В общем, со всей этой возней дома мы со Славой оказались в четвертом часу утра. Славка так и не проснулась ни разу, что, если отбросить частности, меня только устраивало. Ей надо отдохнуть, последние недели и без того были адом на земле, а тут еще и Красногорский, как последний гвоздь в крышку гроба.
Я кое-как раздел Славку, умыл и уложил в постель и еще минут двадцать стоял над ней, уговаривая себя, что здесь с Вороновой ничего не случится, что мне самому очень надо в душ, что за следующие двадцать минут, которые меня не будет, она не исчезнет, не испарится, что никто ее не достанет. Отдирать пришлось с мясом, а на душ ушли рекордные десять минут. Можно было бы быстрее, но засохшая кровь смывается просто отвратительно.
А после я снова смотрел на Славку, слушал ее дыхание, вглядывался в лицо и никак не мог перестать. Отключился только к рассвету, когда организм заявил: «reset, придурок».
Проснулся в первом часу с таким ощущением, как будто пил трое суток и спать завалился в ванной на коврике, не снимая ботинок и шапки. Помят, раздражен без причины на весь белый свет, дико хочу жрать и кому-нибудь втащить.
Проснулся, оценил состояние и потянулся рукой к Лаве. Но вместо Вороновой под боком наткнулся на пустоту, соседняя половина кровати кроме холода больше ничем не порадовала.
Пришлось открывать глаза и просыпаться окончательно. Прислушиваться, приходить в себя.
С кухни тянуло чем-то… чем-то явно вкусным и аппетитным, что-то тихо звенело и булькало.
Я улыбнулся, перекатился и решил, что пора все-таки вставать, вылавливать Славку и приводить мозги в порядок.
Зеркало в ванной отразило хмурую, заросшую рожу и ненависть ко всему сущему во взгляде. Плохо, с такой рожей к Лаве однозначно нельзя. Ей и без меня наверняка хреново непередаваемо. Интересно, когда она встала? Удалось ли ей поспать хотя бы пару часов?
Я еще раз умылся, встряхнулся и отправился на кухню.
Славка носилась возле плиты. Причем именно носилась, волосы скручены на макушке, в моей футболке и моих же шерстяных носках. На ее крохотной ножке они смотрелись как валенки. Забавная, юркая, офигенная Славка.

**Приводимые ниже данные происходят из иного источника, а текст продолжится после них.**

Path2Models BMID000000141294: Tropane, piperidine and pyridine alkaloid biosynthesis
Organism: Bifidobacterium animalis subsp. lactis (strain DSM 10140 / JCM 10602 / LMG 18314)
2 reactions and 2 genes.
The model assigns no subsystems; reactions are grouped by the KEGG pathway of their KEGG reaction. Arrows are two-way because the pipeline did not curate directions.

1. L-Phenylalanine:2-oxoglutarate aminotransferase (MNXR32168_i), EC 2.6.1.1, 2.6.1.24, 2.6.1.42, 2.6.1.5, 2.6.1.57, 2.6.1.58, 2.6.1.60, 2.6.1.7, 2.6.1.9
   2-oxoglutarate + L-phenylalanine ⇌ keto-phenylpyruvate + L-glutamate  (intracellular)
   Genes: BALAT_RS06070 or BALAT_RS01270
   KEGG R00694

2. L-phenylalanine:pyruvate aminotransferase (MNXR8072_i), EC 2.6.1.58
   pyruvate + L-phenylalanine ⇌ keto-phenylpyruvate + L-alanine zwitterion  (intracellular)
   Genes: BALAT_RS01270 or BALAT_RS06070
   KEGG R00692

Genes: BALAT_RS06070, BALAT_RS01270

Она что-то жарила на плите, в кофемашине булькал кофе, а на столе, мордами вниз, лежали наши смарты. Мой и ее… Неужели отключила? Не поверю.
Я подкрался сзади и схватил Лаву за талию, притягивая к себе. Визг, пинки и брыкания, удар лопаткой по пустой башке. А у нее лицо раскраснелось, и глаза шальные совершенно, и грудь вздымается часто.

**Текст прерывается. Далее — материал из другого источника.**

# D-Amino acid metabolism - Methylosinus sp. 3S-1
KEGG pathway myss00470
Organism: Methylosinus sp. 3S-1 (Prokaryotes > Bacteria > Alphaproteobacteria > Methylosinus)
Only part of this genome's gene assignments is listed here.
Class: Metabolism > Metabolism of other amino acids

Reactions
D-Glutamine => D-Glutamate. D-Glutamine + H2O <=> D-Glutamate + Ammonia (R01579, EC 3.5.1.2). Catalysed by phosphoribosylformylglycinamidine synthase subunit PurQ / glutaminase: purQ (Ms3S1_22500).
L-Glutamate <=> D-Glutamate (R00260, EC 5.1.1.3). Catalysed by glutamate racemase: murI (Ms3S1_22070).
LL-2,6-Diaminoheptanedioate <=> meso-2,6-Diaminoheptanedioate (R02735, EC 5.1.1.7). Catalysed by diaminopimelate epimerase: dapF (Ms3S1_00450).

— Ястреб, придурок, — стараясь отдышаться, возмутилась Воронова, — ты чего подкрадываешься? Я же на тебя сковородку опрокинуть могла. Хочешь без потомства остаться? Ты…

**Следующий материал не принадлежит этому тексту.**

Valine/isoleucine biosynthesis, pyruvate => valine / 2-oxobutanoate => isoleucine (module M00019, complete in this genome):
1) Pyruvate => (S)-2-Acetolactate. (S)-2-Acetolactate + CO2 <=> 2 Pyruvate (R00226, EC 2.2.1.6). Catalysed by acetolactate synthase I/II/III large subunit: I6I12_00460, I6I12_07540; acetolactate synthase I/III small subunit: ilvN (I6I12_07535).
2) (S)-2-Acetolactate <=> 3-Hydroxy-3-methyl-2-oxobutanoic acid (R05071, EC 1.1.1.86). Catalysed by ketol-acid reductoisomerase: ilvC (I6I12_07530).
3) 3-Hydroxy-3-methyl-2-oxobutanoic acid => (R)-2,3-Dihydroxy-3-methylbutanoate. (R)-2,3-Dihydroxy-3-methylbutanoate + NADP+ <=> 3-Hydroxy-3-methyl-2-oxobutanoic acid + NADPH + H+ (R04440, EC 1.1.1.86). Catalysed by ketol-acid reductoisomerase: ilvC.
Alternative to steps 2-3: (S)-2-Acetolactate => (R)-2,3-Dihydroxy-3-methylbutanoate. (R)-2,3-Dihydroxy-3-methylbutanoate + NADP+ <=> (S)-2-Acetolactate + NADPH + H+ (R04439, EC 1.1.1.86). Catalysed by ketol-acid reductoisomerase: ilvC.
4) (R)-2,3-Dihydroxy-3-methylbutanoate => 3-Methyl-2-oxobutanoic acid. (R)-2,3-Dihydroxy-3-methylbutanoate <=> 3-Methyl-2-oxobutanoic acid + H2O (R04441, EC 4.2.1.9). Catalysed by dihydroxy-acid dehydratase: ilvD (I6I12_07550).
5) 3-Methyl-2-oxobutanoic acid <=> L-Valine. L-Valine + 2-Oxoglutarate <=> 3-Methyl-2-oxobutanoic acid + L-Glutamate (R01214, EC 2.6.1.42). Catalysed by branched-chain amino acid aminotransferase: I6I12_04535.
6) New starting compound: 2-Oxobutanoate => (S)-2-Aceto-2-hydroxybutanoate. Pyruvate + 2-Oxobutanoate <=> (S)-2-Aceto-2-hydroxybutanoate + CO2 (R08648, EC 2.2.1.6). Catalysed by acetolactate synthase I/II/III large subunit: I6I12_00460, I6I12_07540; acetolactate synthase I/III small subunit: ilvN.
7) (S)-2-Aceto-2-hydroxybutanoate <=> (R)-3-Hydroxy-3-methyl-2-oxopentanoate (R05069, EC 1.1.1.86). Catalysed by ketol-acid reductoisomerase: ilvC.
8) (R)-3-Hydroxy-3-methyl-2-oxopentanoate => (R)-2,3-Dihydroxy-3-methylpentanoate. (R)-2,3-Dihydroxy-3-methylpentanoate + NADP+ <=> (R)-3-Hydroxy-3-methyl-2-oxopentanoate + NADPH + H+ (R05068, EC 1.1.1.86). Catalysed by ketol-acid reductoisomerase: ilvC.
9) (R)-2,3-Dihydroxy-3-methylpentanoate => (S)-3-Methyl-2-oxopentanoic acid. (R)-2,3-Dihydroxy-3-methylpentanoate <=> (S)-3-Methyl-2-oxopentanoic acid + H2O (R05070, EC 4.2.1.9). Catalysed by dihydroxy-acid dehydratase: ilvD.
10) (S)-3-Methyl-2-oxopentanoic acid <=> L-Isoleucine. L-Isoleucine + 2-Oxoglutarate <=> (S)-3-Methyl-2-oxopentanoic acid + L-Glutamate (R02199, EC 2.6.1.42). Catalysed by branched-chain amino acid aminotransferase: I6I12_04535.

Citrate cycle, first carbon oxidation, oxaloacetate => 2-oxoglutarate (module M00010, complete in this genome):
1) Oxaloacetate + Acetyl-CoA => Citrate. Citrate + CoA <=> Acetyl-CoA + H2O + Oxaloacetate (R00351, EC 2.3.3.1, 2.3.3.5). Catalysed by citrate synthase: I6I12_09205; 2-methylcitrate synthase: I6I12_10220.
2) Citrate => Isocitrate. Citrate <=> cis-Aconitate + H2O (R01325, EC 4.2.1.3). Catalysed by aconitate hydratase: I6I12_06585. Then: Isocitrate <=> cis-Aconitate + H2O (R01900, EC 4.2.1.3). Catalysed by aconitate hydratase: I6I12_06585. Alternatively: Citrate <=> Isocitrate (R01324, EC 4.2.1.3). Catalysed by aconitate hydratase: I6I12_06585.
3) Isocitrate => 2-Oxoglutarate. Isocitrate + NADP+ <=> Oxalosuccinate + NADPH + H+ (R01899, EC 1.1.1.42). Catalysed by isocitrate dehydrogenase: I6I12_10330. Then: Oxalosuccinate <=> 2-Oxoglutarate + CO2 (R00268, EC 1.1.1.42). Catalysed by isocitrate dehydrogenase: I6I12_10330. Alternatively: Isocitrate + NADP+ <=> 2-Oxoglutarate + CO2 + NADPH + H+ (R00267, EC 1.1.1.42). Catalysed by isocitrate dehydrogenase: I6I12_10330.

Ornithine biosynthesis, glutamate => ornithine (module M00028, complete in this genome):
1) L-Glutamate => N-Acetyl-L-glutamate. Acetyl-CoA + L-Glutamate <=> CoA + N-Acetyl-L-glutamate (R00259, EC 2.3.1.1). Catalysed by glutamate N-acetyltransferase / amino-acid N-acetyltransferase: argJ (I6I12_07170); N-acetylglutamate synthase: I6I12_02345.
2) N-Acetyl-L-glutamate => N-Acetyl-L-glutamate 5-phosphate. ATP + N-Acetyl-L-glutamate <=> ADP + N-Acetyl-L-glutamate 5-phosphate (R02649, EC 2.7.2.8). Catalysed by acetylglutamate kinase: argB (I6I12_07165).
3) N-Acetyl-L-glutamate 5-phosphate => N-Acetyl-L-glutamate 5-semialdehyde. N-Acetyl-L-glutamate 5-semialdehyde + Orthophosphate + NADP+ <=> N-Acetyl-L-glutamate 5-phosphate + NADPH + H+ (R03443, EC 1.2.1.38). Catalysed by N-acetyl-gamma-glutamyl-phosphate reductase: I6I12_07175.
4) N-Acetyl-L-glutamate 5-semialdehyde => N-Acetylornithine. N-Acetylornithine + 2-Oxoglutarate <=> N-Acetyl-L-glutamate 5-semialdehyde + L-Glutamate (R02283, EC 2.6.1.11). Catalysed by acetylornithine/N-succinyldiaminopimelate aminotransferase: I6I12_07160.
5) N-Acetylornithine => L-Ornithine. N-Acetylornithine + L-Glutamate <=> L-Ornithine + N-Acetyl-L-glutamate (R02282, EC 2.3.1.35). Catalysed by glutamate N-acetyltransferase / amino-acid N-acetyltransferase: argJ.

Leucine biosynthesis, 2-oxoisovalerate => 2-oxoisocaproate (module M00432, complete in this genome):
1) 3-Methyl-2-oxobutanoic acid + Acetyl-CoA => alpha-Isopropylmalate. alpha-Isopropylmalate + CoA <=> Acetyl-CoA + 3-Methyl-2-oxobutanoic acid + H2O (R01213, EC 2.3.3.13). Catalysed by 2-isopropylmalate synthase: leuA (I6I12_11790).
2) alpha-Isopropylmalate => (2R,3S)-3-Isopropylmalate. alpha-Isopropylmalate <=> 2-Isopropylmaleate + H2O (R03968, EC 4.2.1.33). Catalysed by 3-isopropylmalate/(R)-2-methylmalate dehydratase large subunit: leuC (I6I12_07410); 3-isopropylmalate/(R)-2-methylmalate dehydratase small subunit: leuD (I6I12_07405). Then: (2R,3S)-3-Isopropylmalate <=> 2-Isopropylmaleate + H2O (R04001, EC 4.2.1.33). Catalysed by 3-isopropylmalate/(R)-2-methylmalate dehydratase large subunit: leuC; 3-isopropylmalate/(R)-2-methylmalate dehydratase small subunit: leuD.
3) (2R,3S)-3-Isopropylmalate => 4-Methyl-2-oxopentanoate. (2R,3S)-3-Isopropylmalate + NAD+ <=> (2S)-2-Isopropyl-3-oxosuccinate + NADH + H+ (R04426, EC 1.1.1.85). Catalysed by 3-isopropylmalate dehydrogenase: I6I12_07510. Then: 4-Methyl-2-oxopentanoate + CO2 <=> (2S)-2-Isopropyl-3-oxosuccinate (R01652). Non-enzymatic.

— Хотел сказать тебе доброе утро, — улыбнулся по дебильному, крепче стискивая руки. Вытащил из пальцев дурацкую утварь, швырнул куда-то в мойку и наклонился к крепко сжатым губам. — Доброе утро, Станислава Воронова, — промурлыкал, целуя уголок рта. — Доброе утро, Слава, — поцеловал другой уголок, а Славка прекратила упираться мне в плечи возмущенно и вместо этого обвила шею руками. — Доброе утро, Лава, — и поцеловал ее уже по-настоящему, чертя узоры пальцами под футболкой, кусая и дразня. Вкусная Лава. Самая охренительная. Моя.